:: MATERIAL FOR THE TASK ::

An enzyme

Reaction:
ATP + [low-density-lipoprotein receptor]-L-serine = ADP + [low-density-lipoprotein receptor]-O-phospho-L-serine

Reactions in KEGG:
ATP + Low-density lipoprotein L-serine <=> ADP + Low-density lipoprotein O-phospho-L-serine (R04403)

Substrates:
ATP; [low-density-lipoprotein receptor]-L-serine

Products:
ADP; [low-density-lipoprotein receptor]-O-phospho-L-serine

The enzyme described above: low-density-lipoprotein receptor kinase
EC 2.7.11.29
Class: Transferases > Transferring phosphorus-containing groups > Protein-serine/threonine kinases
Systematic name: ATP:[low-density-lipoprotein receptor]-L-serine O-phosphotransferase
Also called: ATP:low-density-lipoprotein-L-serine O-phosphotransferase; LDL receptor kinase; [low-density-lipoprotein] kinase; low-density lipoprotein kinase; low-density-lipoprotein receptor kinase (phosphorylating); STK7

Comment:
Phosphorylates the last serine residue (Ser-833) in the cytoplasmic domain of the low-density lipoprotein receptor from bovine adrenal cortex. Casein can also act as a substrate but with lower affinity. GTP can act instead of ATP.

History:
EC 2.7.11.29 created 1990 as EC 2.7.1.131, transferred 2005 to EC 2.7.11.29

References:
Kishimoto A et al. Phosphorylation of serine 833 in cytoplasmic domain of low density lipoprotein receptor by a high molecular weight enzyme resembling casein kinase II. J Biol Chem 262:1344-51 (1987) PMID:3100530
Kishimoto A et al. Purification of catalytic subunit of low density lipoprotein receptor kinase and identification of heat-stable activator protein. J Biol Chem 262:9367-73 (1987) PMID:3597414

:::

TASK:
Your answer should be the line with "Also called: ATP:low-density-lipoprotein-L-serine" and all lines after it in the listing above, repeated exactly. No other lines belong.

OUTPUT FOR THIS TASK:
Also called: ATP:low-density-lipoprotein-L-serine O-phosphotransferase; LDL receptor kinase; [low-density-lipoprotein] kinase; low-density lipoprotein kinase; low-density-lipoprotein receptor kinase (phosphorylating); STK7

Comment:
Phosphorylates the last serine residue (Ser-833) in the cytoplasmic domain of the low-density lipoprotein receptor from bovine adrenal cortex. Casein can also act as a substrate but with lower affinity. GTP can act instead of ATP.

History:
EC 2.7.11.29 created 1990 as EC 2.7.1.131, transferred 2005 to EC 2.7.11.29

References:
Kishimoto A et al. Phosphorylation of serine 833 in cytoplasmic domain of low density lipoprotein receptor by a high molecular weight enzyme resembling casein kinase II. J Biol Chem 262:1344-51 (1987) PMID:3100530
Kishimoto A et al. Purification of catalytic subunit of low density lipoprotein receptor kinase and identification of heat-stable activator protein. J Biol Chem 262:9367-73 (1987) PMID:3597414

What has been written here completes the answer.